- [What the task asks] Go through the entries below and print, exactly, the lines starting at the one with "Disease: Klippel-Feil syndrome 2" and ending at the one with "Identifier: DOID:0080590", keeping both ends and no others.

++++++++

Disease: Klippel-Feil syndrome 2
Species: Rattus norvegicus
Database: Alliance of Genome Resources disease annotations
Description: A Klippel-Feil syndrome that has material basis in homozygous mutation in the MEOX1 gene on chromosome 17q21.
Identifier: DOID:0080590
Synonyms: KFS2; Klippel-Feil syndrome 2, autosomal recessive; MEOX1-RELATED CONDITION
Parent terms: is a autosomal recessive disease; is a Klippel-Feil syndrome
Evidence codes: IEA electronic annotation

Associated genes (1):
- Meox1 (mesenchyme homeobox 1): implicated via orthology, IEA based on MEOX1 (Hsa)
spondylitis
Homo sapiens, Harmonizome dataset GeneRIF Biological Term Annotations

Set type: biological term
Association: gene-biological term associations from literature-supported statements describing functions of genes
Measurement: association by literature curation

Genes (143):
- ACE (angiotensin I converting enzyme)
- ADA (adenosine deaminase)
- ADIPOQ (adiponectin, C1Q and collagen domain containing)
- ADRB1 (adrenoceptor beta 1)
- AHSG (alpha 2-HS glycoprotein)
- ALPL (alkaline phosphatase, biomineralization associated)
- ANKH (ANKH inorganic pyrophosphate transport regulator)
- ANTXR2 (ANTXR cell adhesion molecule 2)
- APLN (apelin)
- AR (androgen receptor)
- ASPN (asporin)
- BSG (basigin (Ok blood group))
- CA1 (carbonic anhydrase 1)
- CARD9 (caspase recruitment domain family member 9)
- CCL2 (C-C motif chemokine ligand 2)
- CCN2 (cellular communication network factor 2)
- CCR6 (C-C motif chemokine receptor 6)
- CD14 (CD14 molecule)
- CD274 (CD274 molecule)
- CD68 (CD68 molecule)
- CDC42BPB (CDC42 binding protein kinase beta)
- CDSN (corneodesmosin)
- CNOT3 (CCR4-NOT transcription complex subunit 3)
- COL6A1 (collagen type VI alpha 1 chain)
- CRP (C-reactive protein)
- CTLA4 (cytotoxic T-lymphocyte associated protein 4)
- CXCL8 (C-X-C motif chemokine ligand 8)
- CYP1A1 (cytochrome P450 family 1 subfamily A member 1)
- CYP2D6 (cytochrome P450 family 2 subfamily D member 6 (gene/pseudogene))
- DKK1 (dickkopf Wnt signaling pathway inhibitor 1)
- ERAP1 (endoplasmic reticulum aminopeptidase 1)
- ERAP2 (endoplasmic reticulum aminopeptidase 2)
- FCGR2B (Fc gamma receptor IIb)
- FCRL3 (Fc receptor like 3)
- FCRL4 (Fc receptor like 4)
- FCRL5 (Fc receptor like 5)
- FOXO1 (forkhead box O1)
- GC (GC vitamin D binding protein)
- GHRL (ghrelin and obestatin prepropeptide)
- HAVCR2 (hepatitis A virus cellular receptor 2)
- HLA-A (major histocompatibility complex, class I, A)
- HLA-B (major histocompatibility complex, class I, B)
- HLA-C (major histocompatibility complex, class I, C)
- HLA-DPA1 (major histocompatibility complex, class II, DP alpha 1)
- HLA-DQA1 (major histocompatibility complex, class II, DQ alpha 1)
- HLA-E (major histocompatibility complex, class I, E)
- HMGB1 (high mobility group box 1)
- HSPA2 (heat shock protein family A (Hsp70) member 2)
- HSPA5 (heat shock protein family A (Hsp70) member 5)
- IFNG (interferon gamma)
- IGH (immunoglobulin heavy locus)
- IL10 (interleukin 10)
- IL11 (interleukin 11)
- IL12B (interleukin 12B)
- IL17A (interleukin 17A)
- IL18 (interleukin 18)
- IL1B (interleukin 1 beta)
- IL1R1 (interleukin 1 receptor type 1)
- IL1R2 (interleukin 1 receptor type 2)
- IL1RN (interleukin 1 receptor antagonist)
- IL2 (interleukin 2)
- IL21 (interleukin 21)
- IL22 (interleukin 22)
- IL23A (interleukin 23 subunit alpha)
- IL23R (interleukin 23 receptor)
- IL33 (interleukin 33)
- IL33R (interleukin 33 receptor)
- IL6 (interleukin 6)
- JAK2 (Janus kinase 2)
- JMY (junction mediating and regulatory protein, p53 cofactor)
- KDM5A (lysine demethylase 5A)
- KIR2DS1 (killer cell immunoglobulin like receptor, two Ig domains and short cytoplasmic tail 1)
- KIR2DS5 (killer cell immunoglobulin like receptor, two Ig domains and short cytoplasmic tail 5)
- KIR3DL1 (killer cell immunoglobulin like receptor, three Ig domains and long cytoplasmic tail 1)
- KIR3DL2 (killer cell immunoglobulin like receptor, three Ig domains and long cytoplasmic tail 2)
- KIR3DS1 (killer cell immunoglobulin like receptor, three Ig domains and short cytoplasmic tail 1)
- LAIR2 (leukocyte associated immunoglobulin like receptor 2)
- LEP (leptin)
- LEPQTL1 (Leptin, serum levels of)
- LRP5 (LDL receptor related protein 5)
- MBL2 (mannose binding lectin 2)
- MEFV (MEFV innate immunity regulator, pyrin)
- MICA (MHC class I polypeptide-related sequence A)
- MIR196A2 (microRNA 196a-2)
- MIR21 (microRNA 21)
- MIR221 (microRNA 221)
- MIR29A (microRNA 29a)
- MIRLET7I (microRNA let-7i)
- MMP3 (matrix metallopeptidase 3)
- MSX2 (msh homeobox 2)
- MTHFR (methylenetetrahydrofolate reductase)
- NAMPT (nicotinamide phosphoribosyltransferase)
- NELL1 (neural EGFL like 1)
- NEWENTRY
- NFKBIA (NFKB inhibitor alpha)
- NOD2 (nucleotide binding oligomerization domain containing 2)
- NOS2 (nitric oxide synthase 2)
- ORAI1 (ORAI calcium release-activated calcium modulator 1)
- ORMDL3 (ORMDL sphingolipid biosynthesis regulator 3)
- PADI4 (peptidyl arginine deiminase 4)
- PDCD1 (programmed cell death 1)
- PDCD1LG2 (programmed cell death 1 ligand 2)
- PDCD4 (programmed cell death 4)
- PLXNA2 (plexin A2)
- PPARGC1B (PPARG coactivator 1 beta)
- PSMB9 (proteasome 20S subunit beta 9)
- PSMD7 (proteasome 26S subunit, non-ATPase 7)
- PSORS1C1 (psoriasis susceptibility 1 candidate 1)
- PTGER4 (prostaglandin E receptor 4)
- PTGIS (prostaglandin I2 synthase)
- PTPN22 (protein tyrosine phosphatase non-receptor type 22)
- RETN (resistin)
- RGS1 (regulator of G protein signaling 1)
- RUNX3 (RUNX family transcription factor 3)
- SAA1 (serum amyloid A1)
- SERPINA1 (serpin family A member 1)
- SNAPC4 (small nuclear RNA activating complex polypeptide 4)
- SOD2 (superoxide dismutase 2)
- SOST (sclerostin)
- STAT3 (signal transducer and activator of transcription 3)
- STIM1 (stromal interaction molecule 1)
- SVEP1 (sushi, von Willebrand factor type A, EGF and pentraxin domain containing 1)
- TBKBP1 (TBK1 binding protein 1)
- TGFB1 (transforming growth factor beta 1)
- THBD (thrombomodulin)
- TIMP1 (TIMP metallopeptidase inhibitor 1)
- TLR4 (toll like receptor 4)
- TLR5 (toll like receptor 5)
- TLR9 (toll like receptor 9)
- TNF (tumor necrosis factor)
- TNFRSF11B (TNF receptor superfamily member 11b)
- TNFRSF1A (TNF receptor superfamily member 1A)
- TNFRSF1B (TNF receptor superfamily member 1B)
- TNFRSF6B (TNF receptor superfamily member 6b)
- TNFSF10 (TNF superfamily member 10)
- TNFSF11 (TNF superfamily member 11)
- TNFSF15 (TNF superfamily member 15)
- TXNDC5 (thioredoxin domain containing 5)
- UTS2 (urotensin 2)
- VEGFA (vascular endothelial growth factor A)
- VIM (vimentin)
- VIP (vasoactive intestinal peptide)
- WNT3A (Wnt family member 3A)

++++++++

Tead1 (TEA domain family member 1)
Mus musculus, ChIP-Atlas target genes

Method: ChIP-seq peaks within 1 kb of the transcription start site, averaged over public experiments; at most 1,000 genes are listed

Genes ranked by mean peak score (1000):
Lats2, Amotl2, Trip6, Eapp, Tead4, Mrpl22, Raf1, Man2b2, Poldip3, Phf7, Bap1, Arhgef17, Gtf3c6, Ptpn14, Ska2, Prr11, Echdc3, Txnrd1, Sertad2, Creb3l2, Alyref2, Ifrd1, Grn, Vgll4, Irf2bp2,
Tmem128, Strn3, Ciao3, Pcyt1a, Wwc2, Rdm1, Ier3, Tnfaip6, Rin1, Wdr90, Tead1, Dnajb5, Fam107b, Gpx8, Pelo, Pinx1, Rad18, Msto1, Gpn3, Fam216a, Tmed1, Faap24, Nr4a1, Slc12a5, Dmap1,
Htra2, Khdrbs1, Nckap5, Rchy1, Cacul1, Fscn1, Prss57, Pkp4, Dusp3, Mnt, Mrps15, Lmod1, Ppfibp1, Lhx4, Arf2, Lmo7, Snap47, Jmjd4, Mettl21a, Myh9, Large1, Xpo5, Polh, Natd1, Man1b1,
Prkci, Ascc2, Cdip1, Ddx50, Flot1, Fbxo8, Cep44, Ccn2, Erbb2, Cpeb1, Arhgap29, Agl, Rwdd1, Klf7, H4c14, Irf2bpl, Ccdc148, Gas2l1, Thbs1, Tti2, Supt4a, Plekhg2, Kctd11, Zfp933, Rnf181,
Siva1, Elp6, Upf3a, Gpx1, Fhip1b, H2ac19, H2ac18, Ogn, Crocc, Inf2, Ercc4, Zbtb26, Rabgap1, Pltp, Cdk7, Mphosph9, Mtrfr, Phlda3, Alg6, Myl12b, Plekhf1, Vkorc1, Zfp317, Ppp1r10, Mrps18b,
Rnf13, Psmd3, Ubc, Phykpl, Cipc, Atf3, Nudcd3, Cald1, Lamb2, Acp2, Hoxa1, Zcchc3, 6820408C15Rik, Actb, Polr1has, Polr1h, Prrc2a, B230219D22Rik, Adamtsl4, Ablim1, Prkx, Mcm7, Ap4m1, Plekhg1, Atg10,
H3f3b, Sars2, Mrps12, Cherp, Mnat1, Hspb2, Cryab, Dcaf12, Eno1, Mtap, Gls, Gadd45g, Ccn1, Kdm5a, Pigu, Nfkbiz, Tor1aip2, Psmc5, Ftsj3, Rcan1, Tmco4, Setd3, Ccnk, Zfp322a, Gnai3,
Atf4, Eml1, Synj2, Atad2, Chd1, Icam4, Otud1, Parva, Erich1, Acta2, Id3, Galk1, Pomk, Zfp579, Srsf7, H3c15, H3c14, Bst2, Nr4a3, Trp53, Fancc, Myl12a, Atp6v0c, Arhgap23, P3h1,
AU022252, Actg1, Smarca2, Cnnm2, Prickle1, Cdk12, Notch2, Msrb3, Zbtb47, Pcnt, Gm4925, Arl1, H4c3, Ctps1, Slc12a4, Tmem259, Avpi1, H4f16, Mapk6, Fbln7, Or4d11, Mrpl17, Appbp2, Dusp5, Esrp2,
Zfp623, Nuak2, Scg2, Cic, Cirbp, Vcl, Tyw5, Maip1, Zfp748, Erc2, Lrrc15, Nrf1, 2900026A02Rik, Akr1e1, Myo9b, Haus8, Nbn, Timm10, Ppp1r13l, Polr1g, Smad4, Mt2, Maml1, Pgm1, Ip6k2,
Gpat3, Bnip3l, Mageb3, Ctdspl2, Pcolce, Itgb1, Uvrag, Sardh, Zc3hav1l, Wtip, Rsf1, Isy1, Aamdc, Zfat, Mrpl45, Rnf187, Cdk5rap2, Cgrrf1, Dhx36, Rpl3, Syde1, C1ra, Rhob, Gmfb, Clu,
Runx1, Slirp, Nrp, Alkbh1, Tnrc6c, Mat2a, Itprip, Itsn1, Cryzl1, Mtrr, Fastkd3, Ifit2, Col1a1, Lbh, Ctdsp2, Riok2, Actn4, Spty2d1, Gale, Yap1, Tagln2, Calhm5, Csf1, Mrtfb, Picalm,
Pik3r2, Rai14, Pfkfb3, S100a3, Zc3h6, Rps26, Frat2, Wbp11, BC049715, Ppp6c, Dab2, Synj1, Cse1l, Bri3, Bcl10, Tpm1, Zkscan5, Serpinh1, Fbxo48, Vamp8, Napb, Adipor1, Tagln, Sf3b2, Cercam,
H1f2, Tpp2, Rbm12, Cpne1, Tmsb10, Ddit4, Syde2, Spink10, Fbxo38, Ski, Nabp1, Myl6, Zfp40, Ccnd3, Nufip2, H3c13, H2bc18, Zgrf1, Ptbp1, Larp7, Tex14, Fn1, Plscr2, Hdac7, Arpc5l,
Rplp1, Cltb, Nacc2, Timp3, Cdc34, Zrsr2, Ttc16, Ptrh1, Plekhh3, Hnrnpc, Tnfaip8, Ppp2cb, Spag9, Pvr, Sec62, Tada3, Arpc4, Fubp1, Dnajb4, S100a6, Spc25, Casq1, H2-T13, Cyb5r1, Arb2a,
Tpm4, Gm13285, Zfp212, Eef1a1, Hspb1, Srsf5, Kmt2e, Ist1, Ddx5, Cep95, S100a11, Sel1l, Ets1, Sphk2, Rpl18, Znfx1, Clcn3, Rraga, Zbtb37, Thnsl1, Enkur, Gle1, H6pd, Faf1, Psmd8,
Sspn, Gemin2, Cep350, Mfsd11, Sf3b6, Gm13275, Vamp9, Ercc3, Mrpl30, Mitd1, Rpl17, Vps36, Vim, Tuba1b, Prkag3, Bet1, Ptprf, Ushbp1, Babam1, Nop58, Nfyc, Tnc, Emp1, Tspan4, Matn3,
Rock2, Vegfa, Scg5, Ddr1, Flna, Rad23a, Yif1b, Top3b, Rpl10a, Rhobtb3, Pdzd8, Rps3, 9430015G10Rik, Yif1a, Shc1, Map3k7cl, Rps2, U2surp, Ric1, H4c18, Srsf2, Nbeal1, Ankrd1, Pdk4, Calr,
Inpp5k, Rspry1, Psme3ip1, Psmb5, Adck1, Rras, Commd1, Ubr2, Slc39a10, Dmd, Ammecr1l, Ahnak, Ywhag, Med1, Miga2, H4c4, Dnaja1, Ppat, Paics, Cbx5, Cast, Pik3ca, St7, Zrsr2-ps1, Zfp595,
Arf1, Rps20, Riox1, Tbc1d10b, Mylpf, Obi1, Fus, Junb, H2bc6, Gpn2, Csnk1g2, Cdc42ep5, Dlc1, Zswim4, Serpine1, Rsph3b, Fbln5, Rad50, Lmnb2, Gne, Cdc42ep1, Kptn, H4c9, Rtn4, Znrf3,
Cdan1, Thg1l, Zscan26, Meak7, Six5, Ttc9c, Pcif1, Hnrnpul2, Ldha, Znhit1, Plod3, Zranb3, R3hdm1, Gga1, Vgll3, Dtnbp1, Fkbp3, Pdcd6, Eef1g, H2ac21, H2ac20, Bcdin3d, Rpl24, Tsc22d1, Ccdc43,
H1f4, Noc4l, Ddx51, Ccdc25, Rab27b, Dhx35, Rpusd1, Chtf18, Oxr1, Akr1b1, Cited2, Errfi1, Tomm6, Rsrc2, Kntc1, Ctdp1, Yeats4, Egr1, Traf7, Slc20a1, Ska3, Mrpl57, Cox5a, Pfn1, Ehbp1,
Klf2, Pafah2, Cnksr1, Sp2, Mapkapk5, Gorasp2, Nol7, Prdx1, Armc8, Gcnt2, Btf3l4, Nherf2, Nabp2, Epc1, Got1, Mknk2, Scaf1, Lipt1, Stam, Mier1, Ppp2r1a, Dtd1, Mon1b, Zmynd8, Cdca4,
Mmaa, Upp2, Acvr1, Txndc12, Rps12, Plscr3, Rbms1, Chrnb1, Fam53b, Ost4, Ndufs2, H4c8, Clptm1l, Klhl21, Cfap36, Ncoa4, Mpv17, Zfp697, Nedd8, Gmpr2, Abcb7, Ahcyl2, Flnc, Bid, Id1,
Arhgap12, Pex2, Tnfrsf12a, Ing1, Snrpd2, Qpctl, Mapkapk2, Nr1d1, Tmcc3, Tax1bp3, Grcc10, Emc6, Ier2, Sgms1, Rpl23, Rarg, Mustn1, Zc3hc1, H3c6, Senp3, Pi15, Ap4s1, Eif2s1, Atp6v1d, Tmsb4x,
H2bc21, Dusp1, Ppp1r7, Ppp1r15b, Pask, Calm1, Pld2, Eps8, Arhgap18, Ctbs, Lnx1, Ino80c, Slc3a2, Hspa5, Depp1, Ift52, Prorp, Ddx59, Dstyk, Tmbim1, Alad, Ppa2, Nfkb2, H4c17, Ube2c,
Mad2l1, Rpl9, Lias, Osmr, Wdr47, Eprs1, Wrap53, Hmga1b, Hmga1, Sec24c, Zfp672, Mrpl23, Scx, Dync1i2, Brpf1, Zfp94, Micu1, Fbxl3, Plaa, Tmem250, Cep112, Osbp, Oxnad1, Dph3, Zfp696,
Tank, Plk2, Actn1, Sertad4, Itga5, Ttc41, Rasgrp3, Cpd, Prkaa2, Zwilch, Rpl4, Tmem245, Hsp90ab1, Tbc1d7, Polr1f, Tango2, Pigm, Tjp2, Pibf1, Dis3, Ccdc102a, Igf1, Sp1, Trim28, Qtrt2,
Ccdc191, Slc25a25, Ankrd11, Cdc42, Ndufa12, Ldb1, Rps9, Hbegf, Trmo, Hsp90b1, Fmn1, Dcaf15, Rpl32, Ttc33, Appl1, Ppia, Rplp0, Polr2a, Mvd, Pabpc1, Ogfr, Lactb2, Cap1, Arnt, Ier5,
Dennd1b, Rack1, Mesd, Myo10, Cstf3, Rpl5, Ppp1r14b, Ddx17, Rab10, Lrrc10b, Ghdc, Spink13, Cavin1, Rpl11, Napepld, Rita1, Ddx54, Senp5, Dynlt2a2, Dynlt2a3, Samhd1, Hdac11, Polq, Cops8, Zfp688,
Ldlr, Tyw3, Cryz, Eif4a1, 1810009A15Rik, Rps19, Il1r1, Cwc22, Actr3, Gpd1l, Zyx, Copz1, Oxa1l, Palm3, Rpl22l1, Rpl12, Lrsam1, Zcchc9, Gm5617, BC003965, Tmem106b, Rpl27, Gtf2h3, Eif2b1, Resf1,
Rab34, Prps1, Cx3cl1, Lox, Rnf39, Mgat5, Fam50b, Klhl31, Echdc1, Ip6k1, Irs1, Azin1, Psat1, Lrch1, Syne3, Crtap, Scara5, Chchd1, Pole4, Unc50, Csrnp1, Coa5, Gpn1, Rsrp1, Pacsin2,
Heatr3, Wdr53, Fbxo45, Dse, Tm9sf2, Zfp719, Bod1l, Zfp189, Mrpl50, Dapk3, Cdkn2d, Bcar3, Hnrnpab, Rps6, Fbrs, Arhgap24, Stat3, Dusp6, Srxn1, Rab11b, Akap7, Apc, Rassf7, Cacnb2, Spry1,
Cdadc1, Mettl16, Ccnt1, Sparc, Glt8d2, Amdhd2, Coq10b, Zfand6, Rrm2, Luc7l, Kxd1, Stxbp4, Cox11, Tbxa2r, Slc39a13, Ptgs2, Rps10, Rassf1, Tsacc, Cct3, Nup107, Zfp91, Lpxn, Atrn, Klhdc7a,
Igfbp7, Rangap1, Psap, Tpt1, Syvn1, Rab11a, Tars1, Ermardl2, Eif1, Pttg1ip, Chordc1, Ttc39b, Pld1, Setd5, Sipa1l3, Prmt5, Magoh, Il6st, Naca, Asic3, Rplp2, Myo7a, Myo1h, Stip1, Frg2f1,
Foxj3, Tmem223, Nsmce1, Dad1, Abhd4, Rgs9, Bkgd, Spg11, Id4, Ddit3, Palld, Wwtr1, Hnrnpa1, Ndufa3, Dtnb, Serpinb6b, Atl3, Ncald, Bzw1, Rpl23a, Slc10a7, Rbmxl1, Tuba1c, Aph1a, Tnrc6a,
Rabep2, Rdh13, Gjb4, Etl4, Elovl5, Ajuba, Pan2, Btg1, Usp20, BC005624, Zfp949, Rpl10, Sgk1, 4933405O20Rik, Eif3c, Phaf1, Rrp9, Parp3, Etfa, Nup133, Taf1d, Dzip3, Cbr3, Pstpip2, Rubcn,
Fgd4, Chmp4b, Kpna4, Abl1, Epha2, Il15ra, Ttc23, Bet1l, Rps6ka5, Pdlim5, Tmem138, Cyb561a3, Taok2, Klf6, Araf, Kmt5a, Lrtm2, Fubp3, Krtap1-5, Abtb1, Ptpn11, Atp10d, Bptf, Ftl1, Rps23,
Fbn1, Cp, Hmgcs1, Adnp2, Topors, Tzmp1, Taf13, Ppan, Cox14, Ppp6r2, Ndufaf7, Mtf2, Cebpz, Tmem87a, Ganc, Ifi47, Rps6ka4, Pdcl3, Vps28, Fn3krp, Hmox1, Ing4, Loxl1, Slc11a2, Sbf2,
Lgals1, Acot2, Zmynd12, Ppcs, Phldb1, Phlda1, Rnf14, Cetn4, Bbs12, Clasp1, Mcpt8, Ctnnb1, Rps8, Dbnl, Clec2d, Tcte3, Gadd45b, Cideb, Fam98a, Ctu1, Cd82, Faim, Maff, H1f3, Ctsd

++++++++

- [Finished exercise]
Disease: Klippel-Feil syndrome 2
Species: Rattus norvegicus
Database: Alliance of Genome Resources disease annotations
Description: A Klippel-Feil syndrome that has material basis in homozygous mutation in the MEOX1 gene on chromosome 17q21.
Identifier: DOID:0080590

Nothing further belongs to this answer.